Daí, evoluiu e foi muita coisa até ser só o que é hoje, incluindo ser coisa nenhuma. Os ícones da Arte Bizantina têm carácter sagrado e Ticiano (1473? – 1576) alimentou-se com as encomendas da igreja e de vaidosos endinheirados – ele e os outros. Hoje vemos arte onde estava “publicidade”, transmissão dum pensamento, instituição – obras encomendadas, como hoje aconteceu em salas de reunião de marketeers.

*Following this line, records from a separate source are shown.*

NAKt2pp: Potassium/sodium symport system (periplasm) | Potassium [periplasm] + Sodium [periplasm] → Potassium [cytosol] + Sodium [cytosol] | several | - | k141_35_109 | -
Kt1: Potassium transport via uniport (facilitated diffusion) | Potassium [extracellular space] ⇌ Potassium [cytosol] | several | - | k141_139_40 | -
NAKtr | Potassium [cytosol] + Sodium [extracellular space] → Potassium [extracellular space] + Sodium [cytosol] | several | - | k141_35_32 | -
Kabc: Potassium ABC transporter | ATP [cytosol] + H2O [cytosol] + Potassium [extracellular space] → ADP [cytosol] + H+ [cytosol] + Potassium [cytosol] + Phosphate [cytosol] | several | 3.6.3.10, 3.6.3.12 | k141_34_21 or k141_44_1 or k141_44_2 or (k141_44_1 and k141_44_2) or (k141_44_1 and k141_44_2 and k141_44_3) | -
NAt3_2: Sodium proton antiporter (H:NA is 2) | 2 H+ [extracellular space] + Sodium [cytosol] → 2 H+ [cytosol] + Sodium [extracellular space] | several | - | k141_31_63 or k141_41_30 or (k141_39_134 and k141_41_30) | -
NH4tpp_1: Ammonia ireversible transport (periplasm) | H+ [periplasm] + Ammonium [periplasm] → H+ [cytosol] + Ammonium [cytosol] | several | - | k141_95_59 | -
OXAt_1 | Oxalate [extracellular space] ⇌ Oxalate [cytosol] | several | - | - | -
PIMEtr | Pimelate [extracellular space] → Pimelate [cytosol] | several | - | - | -
PIabc: Phosphate transport via ABC system | ATP [cytosol] + H2O [cytosol] + Phosphate [extracellular space] → ADP [cytosol] + H+ [cytosol] + 2 Phosphate [cytosol] | several | 3.6.3.27 | k141_35_78 or k141_94_29 or k141_94_30 or k141_94_31 or k141_94_32 or (k141_94_30 and k141_94_32) or (k141_94_31 and k141_94_32) or (k141_94_29 and k141_94_30 and k141_94_32) or (k141_94_29 and k141_94_31 and k141_94_32) or (k141_94_30 and k141_94_31 and k141_94_32) or (k141_94_29 and k141_94_30 and k141_94_31 and k141_94_32) | -
PIt7: Phosphate transport in/out via three Na+ symporter | 3 Sodium [extracellular space] + Phosphate [extracellular space] → 3 Sodium [cytosol] + Phosphate [cytosol] | several | - | k141_61_129 | -
PPANA: Inorganic diphosphatase (sodium translocation) | H2O [cytosol] + Sodium [cytosol] + Diphosphate [cytosol] → H+ [cytosol] + Sodium [extracellular space] + 2 Phosphate [cytosol] | several | - | k141_88_34 | -
PPIabc: Diphosphate transport in via ABC system | ATP [cytosol] + H2O [cytosol] + Diphosphate [extracellular space] → ADP [cytosol] + H+ [cytosol] + Phosphate [cytosol] + Diphosphate [cytosol] | several | - | k141_94_29 and k141_94_30 and k141_94_32 | -
PPItex: Diphosphate transporter, | H+ [extracellular space] + Diphosphate [extracellular space] → H+ [cytosol] + Diphosphate [cytosol] | several | - | k141_35_78 | -
PROabc: L-proline transport via ABC system | ATP [cytosol] + H2O [cytosol] + L-Proline [extracellular space] → ADP [cytosol] + H+ [cytosol] + Phosphate [cytosol] + L-Proline [cytosol] | several | - | k141_114_1 or k141_36_38 or k141_85_14 or k141_88_266 or (k141_2_79 and k141_2_80) or (k141_2_79 and k141_2_80 and k141_2_81) | -
PTRCabc: Putrescine transport via ABC system | ATP [cytosol] + H2O [cytosol] + Putrescine [extracellular space] → ADP [cytosol] + H+ [cytosol] + Phosphate [cytosol] + Putrescine [cytosol] | several | 3.6.3.31 | k141_114_1 or k141_95_167 or (k141_95_165 and k141_95_167) or (k141_95_166 and k141_95_167) or (k141_95_164 and k141_95_165 and k141_95_167) or (k141_95_164 and k141_95_165 and k141_95_166 and k141_95_167) | -
AGMPTRCtpp: Agmatine/putrescine antiporter (periplasm) | Agmatine [periplasm] + Putrescine [cytosol] ⇌ Agmatine [cytosol] + Putrescine [periplasm] | several | - | - | -
RAFFINt2: Raffinose transport in via proton symport | H+ [extracellular space] + Raffinose [extracellular space] → H+ [cytosol] + Raffinose [cytosol] | several | - | - | -
RIBFLVt2: Riboflavin transport in via proton symport | H+ [extracellular space] + Riboflavin C17H20N4O6 [extracellular space] → H+ [cytosol] + Riboflavin C17H20N4O6 [cytosol] | several | - | k141_95_182 | -
SALCt | Salicylate [extracellular space] ⇌ Salicylate [cytosol] | several | - | - | -
SERabcpp: L-serine transport via ABC system (periplasm) | ATP [cytosol] + H2O [cytosol] + L-Serine [periplasm] → ADP [cytosol] + H+ [cytosol] + Phosphate [cytosol] + L-Serine [cytosol] | several | - | k141_143_55 | -
SMIA1abc: Siderophore Mediated Iron Acquisition: Staphyloferrin A transport via ABC | ATP [cytosol] + H2O [cytosol] + Iron bound extracellular staphyloferrin B [extracellular space] → ADP [cytosol] + Fe2+ [cytosol] + H+ [cytosol] + Phosphate [cytosol] + Staphyloferrin B [cytosol] | several | - | k141_101_38 | -
STFRNBt | Staphyloferrin B [cytosol] → Staphyloferrin B [extracellular space] | several | - | - | -
SMIA2abc: Siderophore Mediated Iron Acquisition: Staphyloferrin B transport via ABC | ATP [cytosol] + H2O [cytosol] + Iron bound extracellular staphyloferrin A [extracellular space] → ADP [cytosol] + Fe2+ [cytosol] + H+ [cytosol] + Phosphate [cytosol] + Staphyloferrin A [cytosol] | several | - | k141_101_38 and k141_31_158 | -
SMIA1Eabc: Siderophore Mediated Iron Acquisition: Staphyloferrin A export | ATP [cytosol] + H2O [cytosol] + Staphyloferrin A [cytosol] → ADP [cytosol] + H+ [cytosol] + Phosphate [cytosol] + Staphyloferrin A [extracellular space] | several | - | k141_101_38 | -
SO4t2: Sulfate transport in via proton symport | H+ [extracellular space] + Sulfate [extracellular space] → H+ [cytosol] + Sulfate [cytosol] | several | - | k141_55_22 | -
SPMDabc: Spermidine transport via ABC system | ATP [cytosol] + H2O [cytosol] + Spermidine [extracellular space] → ADP [cytosol] + H+ [cytosol] + Phosphate [cytosol] + Spermidine [cytosol] | several | 3.6.3.31 | k141_95_165 or k141_95_167 or (k141_95_165 and k141_95_167) or (k141_95_166 and k141_95_167) or (k141_95_164 and k141_95_165 and k141_95_167) or (k141_95_164 and k141_95_165 and k141_95_166 and k141_95_167) | -
Reaction sequence 5
Step 1: GTP <=> Formamidopyrimidine nucleoside triphosphate. GTP + H2O <=> Formamidopyrimidine nucleoside triphosphate (R00428, EC 3.5.4.16). Catalysed by GTP cyclohydrolase IA: folE (QEN71_18075); GTP cyclohydrolase IB: folE2 (QEN71_15225).
Step 2: Formamidopyrimidine nucleoside triphosphate <=> 2,5-Diaminopyrimidine nucleoside triphosphate. Formamidopyrimidine nucleoside triphosphate + H2O <=> 2,5-Diaminopyrimidine nucleoside triphosphate + Formate (R05046, EC 3.5.4.16). Catalysed by GTP cyclohydrolase IA: folE; GTP cyclohydrolase IB: folE2.
Step 3: 2,5-Diaminopyrimidine nucleoside triphosphate <=> 2,5-Diamino-6-(5'-triphosphoryl-3',4'-trihydroxy-2'-oxopentyl)-amino-4-oxopyrimidine (R05048, EC 3.5.4.16). Catalysed by GTP cyclohydrolase IA: folE; GTP cyclohydrolase IB: folE2.
Step 4: 2,5-Diamino-6-(5'-triphosphoryl-3',4'-trihydroxy-2'-oxopentyl)-amino-4-oxopyrimidine <=> 7,8-Dihydroneopterin 3'-triphosphate. 7,8-Dihydroneopterin 3'-triphosphate + H2O <=> 2,5-Diamino-6-(5'-triphosphoryl-3',4'-trihydroxy-2'-oxopentyl)-amino-4-oxopyrimidine (R04639, EC 3.5.4.16). Catalysed by GTP cyclohydrolase IA: folE; GTP cyclohydrolase IB: folE2.
Step 5: 7,8-Dihydroneopterin 3'-triphosphate <=> Dihydroneopterin phosphate. 7,8-Dihydroneopterin 3'-triphosphate + H2O <=> Dihydroneopterin phosphate + Diphosphate (R04638, EC 3.6.1.67). Catalysed by dihydroneopterin triphosphate diphosphatase: nudB (QEN71_02045).
Step 6: Dihydroneopterin phosphate <=> 7,8-Dihydroneopterin. Reaction R04621. No gene of this genome is placed on this step.
Step 7: 7,8-Dihydroneopterin <=> 6-(Hydroxymethyl)-7,8-dihydropterin. 7,8-Dihydroneopterin <=> Glycolaldehyde + 6-(Hydroxymethyl)-7,8-dihydropterin (R03504, EC 4.1.2.25). Catalysed by 7,8-dihydroneopterin aldolase/epimerase/oxygenase: QEN71_08060, QEN71_28595, QEN71_32795, QEN71_34070.
Step 8: 6-(Hydroxymethyl)-7,8-dihydropterin <=> 6-Hydroxymethyl-7,8-dihydropterin diphosphate. ATP + 6-(Hydroxymethyl)-7,8-dihydropterin <=> AMP + 6-Hydroxymethyl-7,8-dihydropterin diphosphate (R03503, EC 2.7.6.3). Catalysed by 2-amino-4-hydroxy-6-hydroxymethyldihydropteridine diphosphokinase: folK (QEN71_26465).
Step 9: From the product of step 7: 6-(Hydroxymethyl)-7,8-dihydropterin <=> Dihydropteroate. 6-(Hydroxymethyl)-7,8-dihydropterin + 4-Aminobenzoate <=> Dihydropteroate + H2O (R03066, EC 2.5.1.15). Catalysed by dihydropteroate synthase: folP (QEN71_04810).
Step 10: From the product of step 8: 6-Hydroxymethyl-7,8-dihydropterin diphosphate <=> Dihydropteroate. 6-Hydroxymethyl-7,8-dihydropterin diphosphate + 4-Aminobenzoate <=> Diphosphate + Dihydropteroate (R03067, EC 2.5.1.15). Catalysed by dihydropteroate synthase: folP.
Step 11: Dihydropteroate <=> Dihydrofolate. ATP + Dihydropteroate + L-Glutamate <=> ADP + Orthophosphate + Dihydrofolate (R02237, EC 6.3.2.12, 6.3.2.17). Catalysed by dihydrofolate synthase / folylpolyglutamate synthase: folC (QEN71_17665).
Step 12: Dihydrofolate <=> Tetrahydrofolate. Tetrahydrofolate + NAD+ <=> Dihydrofolate + NADH + H+ (R00936, EC 1.5.1.3). Catalysed by dihydrofolate reductase: QEN71_04275. Alternatively: Tetrahydrofolate + NADP+ <=> Dihydrofolate + NADPH + H+ (R00939, EC 1.5.1.3). Catalysed by dihydrofolate reductase: QEN71_04275.

Reaction sequence 6
Step 1: 5-Phospho-alpha-D-ribose 1-diphosphate + L-Glutamine <=> 5-Phosphoribosylamine. 5-Phosphoribosylamine + Diphosphate + L-Glutamate <=> L-Glutamine + 5-Phospho-alpha-D-ribose 1-diphosphate + H2O (R01072, EC 2.4.2.14). Catalysed by amidophosphoribosyltransferase: purF (QEN71_17680).

This pathway is Metabolic pathways - Paraburkholderia sabiae.
KEGG pathway psaa01100
Class: Pathway map
Organism: Saccharomyces cerevisiae
Category: Metabolic

Reactions and transport
1. Hydrogen Ion + Glycerone phosphate + NADPH => NADP + Glycerol 3-phosphate
2. (2E)-Hexadecenoyl-CoA + Glycerol 3-phosphate => Coenzyme A + 1-palmitoylglycerol 3-phosphate; enzyme: Glycerol-3-phosphate O-acyltransferase (GPT2, SCT1)
3. Palmityl-CoA + 1-palmitoylglycerol 3-phosphate => Coenzyme A + PA(10:0/15:1(9Z)); enzyme: oleoyl-CoA: lysophosphatidate acyltransferase (LOA1, ALE1, TGL4, SLC1, TGL5)
4. Transport: PA(10:0/15:1(9Z)) [Endoplasmic Reticulum] => PA(10:0/15:1(9Z)) [Mitochondrial Outer Membrane]; transporter: ERMES COMPLEX (MMM1, MDM12, MDM10, MDM34)
5. Transport: PA(10:0/15:1(9Z)) [Mitochondrial Outer Membrane] => PA(10:0/15:1(9Z)) [Inner Membrane]; transporter: Ups1/Mdm35p heterodimer (UPS1, MDM35)
6. Cytidine triphosphate + PA(10:0/15:1(9Z)) + Hydrogen Ion => Pyrophosphate + CDP-DG(10:0/15:1(9Z)); enzyme: Phosphatidate cytidylyltransferase (CDS1, TAM41); EC 2.7.7.41
7. Glycerol 3-phosphate + CDP-DG(10:0/15:1(9Z)) => Cytidine monophosphate + PGP(16:0/16:0) + Hydrogen Ion; enzyme: CDP-diacylglycerol--glycerol-3-phosphate 3-phosphatidyltransferase (PGS1); EC 2.7.8.5
8. Water + PGP(16:0/16:0) => PG(16:0/16:0) + Phosphate; enzyme: Phosphatidylglycerophosphatase GEP4, mitochondrial (GEP4); EC 3.1.3.27
9. PG(16:0/16:0) + CDP-DG(18:1(9Z)/27:1(9Z)) => Cytidine monophosphate + Hydrogen Ion + CL(10:0/15:1(9Z)/18:1(9Z)/27:1(9Z)); enzyme: Cardiolipin synthase (CMP-forming) (CRD1); EC 2.7.8.41
10. CL(10:0/15:1(9Z)/18:1(9Z)/27:1(9Z)) => CL(10:0/15:1(9Z)/18:1(9Z)/27:1(9Z)) (the change is not specified)
11. CL(10:0/15:1(9Z)/18:1(9Z)/27:1(9Z)) => 1-MLCL(0:0/10:0/15:1(9Z)/18:1(9Z)); enzyme: lipase Cldp1 (CENPK1137D_3078)
12. 1-MLCL(0:0/10:0/15:1(9Z)/18:1(9Z)) => 2-MLCL(10:0/15:1(9Z)/18:1(9Z)/0:0)
13. 2-MLCL(10:0/15:1(9Z)/18:1(9Z)/0:0) => 2-MLCL(10:0/15:1(9Z)/18:1(9Z)/0:0) (the change is not specified)
14. 2-MLCL(10:0/15:1(9Z)/18:1(9Z)/0:0) => CL(10:0/15:1(9Z)/18:1(9Z)/27:1(9Z)); enzyme: transacylase Taz1p (CENPK1137D_1833)

Proteins
Glycerol-3-phosphate O-acyltransferase 2 (GPT2, P36148); Glycerol-3-phosphate O-acyltransferase 1 (SCT1, P32784); acyl-CoA:lyso-phospholipid acyltransferase (ALE1, Q08548); Probable 1-acyl-sn-glycerol-3-phosphate acyltransferase (SLC1, P33333); Lipase 4 (TGL4, P36165); Lysophosphatidic acid:oleoyl-CoA acyltransferase 1 (LOA1, Q06508); Lipase 5 (TGL5, Q12043); CDP-diacylglycerol--glycerol-3-phosphate 3-phosphatidyltransferase (PGS1, P25578); Phosphatidate cytidylyltransferase, mitochondrial (TAM41, P53230); Phosphatidylglycerophosphatase GEP4, mitochondrial (GEP4, P38812); Protein UPS1, mitochondrial (UPS1, Q05776); Mitochondrial distribution and morphology protein 34 (MDM34, P53083); Phosphatidate cytidylyltransferase (CDS1, P38221); Mitochondrial distribution and morphology protein 35 (MDM35, O60200); Maintenance of mitochondrial morphology protein 1 (MMM1, P41800); Mitochondrial distribution and morphology protein 10 (MDM10, P18409); Mitochondrial distribution and morphology protein 12 (MDM12, Q92328); Cardiolipin synthase (CMP-forming) (CRD1, Q07560); lipase Cldp1 (CENPK1137D_3078, N1P9W4); transacylase Taz1p (CENPK1137D_1833, N1NWI7)

Metabolites
(2E)-Hexadecenoyl-CoA; 1-MLCL(0:0/10:0/15:1(9Z)/18:1(9Z)); 1-palmitoylglycerol 3-phosphate; 2-MLCL(10:0/15:1(9Z)/18:1(9Z)/0:0); CDP-DG(10:0/15:1(9Z)); CDP-DG(18:1(9Z)/27:1(9Z)); CL(10:0/15:1(9Z)/18:1(9Z)/27:1(9Z)); Coenzyme A; Cytidine monophosphate; Cytidine triphosphate; Glycerol 3-phosphate; Glycerone phosphate; Hydrogen Ion; NADP; NADPH; PA(10:0/15:1(9Z)); PG(16:0/16:0); PGP(16:0/16:0); Palmityl-CoA; Phosphate; Pyrophosphate; Water

Description
The biosynthesis of cardiolipin (CL) begins in the endoplasmic reticulum. Glycerone phosphate interacts with an NADPH resulting in the release of NADP and glycerol 3-phosphate. Glycerol 3-phosphate reacts with glycerol-3-phosphate O-acyltransferase resulting in the release of 1-acyl-sn-glycerol 3-phosphate (lysophosphatidic acid or LysoPA). The resulting compound reacts with an acyl-CoA via lysophosphatidate acyltransferase, resulting in the release of a phosphatidic acid (PA or 1,2-diacyl-sn-glycerol 3-phosphate). Phosphatidic acid is transported to the mitochondrial outer membrane. Once in, it gets transported into the mitochondrial inner membrane. The phosphatidic acid reacts with cytidine triphosphate through a phosphatidate cytidyltransferase resulting in the release of a CDP-diacylglycerol (CDP-DG). The resulting compound reacts with a glycerol 3-phosphate through a CDP-diacylglycerol-glycerol-3-phosphate 3-phosphatidyltransferase resulting in the release of cytidine monophosphate and phosphatidylglycerophosphate (PGP). PGP reacts with phosphatidylglycerophosphatase GEP4 resulting in the release of phosphatidylglycerol (PG). PG reacts with a CDP-DG through a cardiolipin synthase resulting in the release of CL and cytidine monophosphate. Cardiolipin remodelling begins with the removal of an acyl chain to form 1-monolysocardiolipin (1-MLCL) via the lipase Cld1p. This is followed by the enzyme Taz1p transferring an acyl chain from a phospholipid (e.g. phosphatidylcholine) to reform cardiolipin.

Pathway: Cardiolipin Biosynthesis CL(10:0/15:1(9Z)/18:1(9Z)/27:1(9Z)) (SMP0004318, PW005116)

No Ocidente – esquecendo uns avôs e bisavôs –, tivemos o Clássico de Grécia e de Roma, Paleo-Românico, Românico, Gótico(s), Renascença(s), Neo-Clássico, Romantismo(s) e daí para cá pazadas de correntes.

Rembrandt van Rijn – A aula de anatomia do Dr. Tulp
Rembrandt van Rijn – A aula de anatomia do Dr. Tulp

Uma professora de Matemática, com cultura de lagartixa, disse numa aula de alunos da vocação pedagógica artística:

Arte é o que se vê ali fora e está pintado no quadro.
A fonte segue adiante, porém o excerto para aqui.